◆ **Materials provided**
# fixed

Organism: Homo sapiens
Source: Harmonizome dataset GeneRIF Biological Term Annotations
Set type: biological term
Association: gene-biological term associations from literature-supported statements describing functions of genes
Measurement: association by literature curation

Genes (37):
CAPN1 CAPN2 CFTR CXCL8 DLL1 EDNRA EGFR ERG F2 GSTCD HCRT HSPD1 IFNG IL10 IL1B IL4 INTS12 JUN KCNB1 KCNMA1 KCNS3 MASP1 MBL2 NOTCH1 PDCD1
PON1 PROS1 PRPF18 SLC45A2 SLC4A1 SPINK7 SRC TLR7 TMPRSS2 TNFRSF1B UGT2B7 VKORC1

◆ **Exercise description**
Nothing before the line containing "CAPN1 CAPN2 CFTR" should be repeated; repeat that line and all later lines through the end of the data above, exactly.

◆ **Exercise answer**
CAPN1 CAPN2 CFTR CXCL8 DLL1 EDNRA EGFR ERG F2 GSTCD HCRT HSPD1 IFNG IL10 IL1B IL4 INTS12 JUN KCNB1 KCNMA1 KCNS3 MASP1 MBL2 NOTCH1 PDCD1
PON1 PROS1 PRPF18 SLC45A2 SLC4A1 SPINK7 SRC TLR7 TMPRSS2 TNFRSF1B UGT2B7 VKORC1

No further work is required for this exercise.